- Action item -
Which lines below fall between the one containing "(5) New starting" and the one containing "(6) 5-Amino-6-(1-D-ribitylamino)uracil +"? Repeat them exactly, counting both of those lines, and add nothing else.

- Materials provided -
Biosynthesis of cofactors - Lactococcus cremoris subsp. cremoris KW2
KEGG pathway llw01240
Organism: Lactococcus cremoris subsp. cremoris KW2 (Prokaryotes > Bacteria > Bacilli > Lactococcus)
Class: Pathway map

Riboflavin biosynthesis, plants and bacteria, GTP => riboflavin/FMN/FAD (module M00125, complete in this genome):
(1) GTP => 2,5-Diamino-6-(5-phospho-D-ribosylamino)pyrimidin-4(3H)-one. GTP + 4 H2O <=> Formate + 2,5-Diamino-6-(5-phospho-D-ribosylamino)pyrimidin-4(3H)-one + 2 Orthophosphate (R00425, EC 3.5.4.25). Catalysed by 3,4-dihydroxy 2-butanone 4-phosphate synthase / GTP cyclohydrolase II: kw2_0989.
(2) 2,5-Diamino-6-(5-phospho-D-ribosylamino)pyrimidin-4(3H)-one => 5-Amino-6-(5'-phosphoribosylamino)uracil. 2,5-Diamino-6-(5-phospho-D-ribosylamino)pyrimidin-4(3H)-one + H2O <=> 5-Amino-6-(5'-phosphoribosylamino)uracil + Ammonia (R03459, EC 3.5.4.26). Catalysed by diaminohydroxyphosphoribosylaminopyrimidine deaminase / 5-amino-6-(5-phosphoribosylamino)uracil reductase: ribD (kw2_0987).
(3) 5-Amino-6-(5'-phosphoribosylamino)uracil => 5-Amino-6-(5'-phospho-D-ribitylamino)uracil. 5-Amino-6-(5'-phospho-D-ribitylamino)uracil + NADP+ <=> 5-Amino-6-(5'-phosphoribosylamino)uracil + NADPH + H+ (R03458, EC 1.1.1.193). Catalysed by diaminohydroxyphosphoribosylaminopyrimidine deaminase / 5-amino-6-(5-phosphoribosylamino)uracil reductase: ribD.
(4) 5-Amino-6-(5'-phospho-D-ribitylamino)uracil => 5-Amino-6-(1-D-ribitylamino)uracil. 5-Amino-6-(5'-phospho-D-ribitylamino)uracil + H2O <=> 5-Amino-6-(1-D-ribitylamino)uracil + Orthophosphate (R07280, EC 3.1.3.104). Catalysed by 5-amino-6-(5-phospho-D-ribitylamino)uracil phosphatase: kw2_1709.
(5) New starting compound: D-Ribulose 5-phosphate => L-3,4-Dihydroxybutan-2-one 4-phosphate. D-Ribulose 5-phosphate <=> L-3,4-Dihydroxybutan-2-one 4-phosphate + Formate (R07281, EC 4.1.99.12). Catalysed by 3,4-dihydroxy 2-butanone 4-phosphate synthase / GTP cyclohydrolase II: kw2_0989.
(6) 5-Amino-6-(1-D-ribitylamino)uracil + L-3,4-Dihydroxybutan-2-one 4-phosphate => 6,7-Dimethyl-8-(D-ribityl)lumazine. 5-Amino-6-(1-D-ribitylamino)uracil + L-3,4-Dihydroxybutan-2-one 4-phosphate <=> 6,7-Dimethyl-8-(D-ribityl)lumazine + 2 H2O + Orthophosphate (R04457, EC 2.5.1.78). Catalysed by 6,7-dimethyl-8-ribityllumazine synthase: ribH (kw2_0990).
(7) 6,7-Dimethyl-8-(D-ribityl)lumazine => Riboflavin. 2 6,7-Dimethyl-8-(D-ribityl)lumazine <=> Riboflavin + 5-Amino-6-(1-D-ribitylamino)uracil (R00066, EC 2.5.1.9). Catalysed by riboflavin synthase: ribE (kw2_0988).
(8) Riboflavin => FMN. ATP + Riboflavin <=> ADP + FMN (R00549, EC 2.7.1.26). Catalysed by riboflavin kinase / FMN adenylyltransferase: ribF (kw2_1074).
(9) FMN => FAD. ATP + FMN <=> Diphosphate + FAD (R00161, EC 2.7.7.2). Catalysed by riboflavin kinase / FMN adenylyltransferase: ribF.

Menaquinone biosynthesis, chorismate (+ polyprenyl-PP) => menaquinol (module M00116, complete in this genome):
(1) Chorismate <=> Isochorismate (R01717, EC 5.4.4.2). Catalysed by menaquinone-specific isochorismate synthase: menF (kw2_0681).
(2) Isochorismate => 2-Succinyl-5-enolpyruvyl-6-hydroxy-3-cyclohexene-1-carboxylate. Isochorismate + 2-Oxoglutarate <=> 2-Succinyl-5-enolpyruvyl-6-hydroxy-3-cyclohexene-1-carboxylate + CO2 (R08165, EC 2.2.1.9). Catalysed by 2-succinyl-5-enolpyruvyl-6-hydroxy-3-cyclohexene-1-carboxylate synthase: menD (kw2_0680), kw2_0910.
(3) 2-Succinyl-5-enolpyruvyl-6-hydroxy-3-cyclohexene-1-carboxylate => (1R,6R)-6-Hydroxy-2-succinylcyclohexa-2,4-diene-1-carboxylate. 2-Succinyl-5-enolpyruvyl-6-hydroxy-3-cyclohexene-1-carboxylate <=> (1R,6R)-6-Hydroxy-2-succinylcyclohexa-2,4-diene-1-carboxylate + Pyruvate (R08166, EC 4.2.99.20). Catalysed by 2-succinyl-6-hydroxy-2,4-cyclohexadiene-1-carboxylate synthase: menH (kw2_0679).
(4) (1R,6R)-6-Hydroxy-2-succinylcyclohexa-2,4-diene-1-carboxylate => 2-Succinylbenzoate. 2-Succinylbenzoate + H2O <=> (1R,6R)-6-Hydroxy-2-succinylcyclohexa-2,4-diene-1-carboxylate (R04031, EC 4.2.1.113). Catalysed by o-succinylbenzoate synthase: menC (kw2_0676).
(5) 2-Succinylbenzoate => 2-Succinylbenzoyl-CoA. ATP + 2-Succinylbenzoate + CoA <=> AMP + Diphosphate + 2-Succinylbenzoyl-CoA (R04030, EC 6.2.1.26). Catalysed by o-succinylbenzoate---CoA ligase: menE (kw2_0677).
(6) 2-Succinylbenzoyl-CoA => 1,4-Dihydroxy-2-naphthoyl-CoA. 2-Succinylbenzoyl-CoA <=> 1,4-Dihydroxy-2-naphthoyl-CoA + H2O (R07263, EC 4.1.3.36). Catalysed by naphthoate synthase: menB (kw2_0678).
(7) 1,4-Dihydroxy-2-naphthoyl-CoA => 1,4-Dihydroxy-2-naphthoate. 1,4-Dihydroxy-2-naphthoyl-CoA + H2O <=> 1,4-Dihydroxy-2-naphthoate + CoA (R07262, EC 3.1.2.28). Catalysed by 1,4-dihydroxy-2-naphthoyl-CoA hydrolase: kw2_0675.
(8) 1,4-Dihydroxy-2-naphthoate + all-trans-Polyprenyl diphosphate => Demethylmenaquinol. all-trans-Polyprenyl diphosphate + 1,4-Dihydroxy-2-naphthoate <=> Demethylmenaquinol + Diphosphate + CO2 (R10757, EC 2.5.1.74). Catalysed by 1,4-dihydroxy-2-naphthoate polyprenyltransferase: menA1 (kw2_0178).
(9) Demethylmenaquinol => Menaquinol. Demethylmenaquinol + S-Adenosyl-L-methionine <=> Menaquinol + S-Adenosyl-L-homocysteine (R09736, EC 2.1.1.163). Catalysed by demethylmenaquinone methyltransferase / 2-methoxy-6-polyprenyl-1,4-benzoquinol methylase: menG (kw2_1636).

- Final answer -
(5) New starting compound: D-Ribulose 5-phosphate => L-3,4-Dihydroxybutan-2-one 4-phosphate. D-Ribulose 5-phosphate <=> L-3,4-Dihydroxybutan-2-one 4-phosphate + Formate (R07281, EC 4.1.99.12). Catalysed by 3,4-dihydroxy 2-butanone 4-phosphate synthase / GTP cyclohydrolase II: kw2_0989.
(6) 5-Amino-6-(1-D-ribitylamino)uracil + L-3,4-Dihydroxybutan-2-one 4-phosphate => 6,7-Dimethyl-8-(D-ribityl)lumazine. 5-Amino-6-(1-D-ribitylamino)uracil + L-3,4-Dihydroxybutan-2-one 4-phosphate <=> 6,7-Dimethyl-8-(D-ribityl)lumazine + 2 H2O + Orthophosphate (R04457, EC 2.5.1.78). Catalysed by 6,7-dimethyl-8-ribityllumazine synthase: ribH (kw2_0990).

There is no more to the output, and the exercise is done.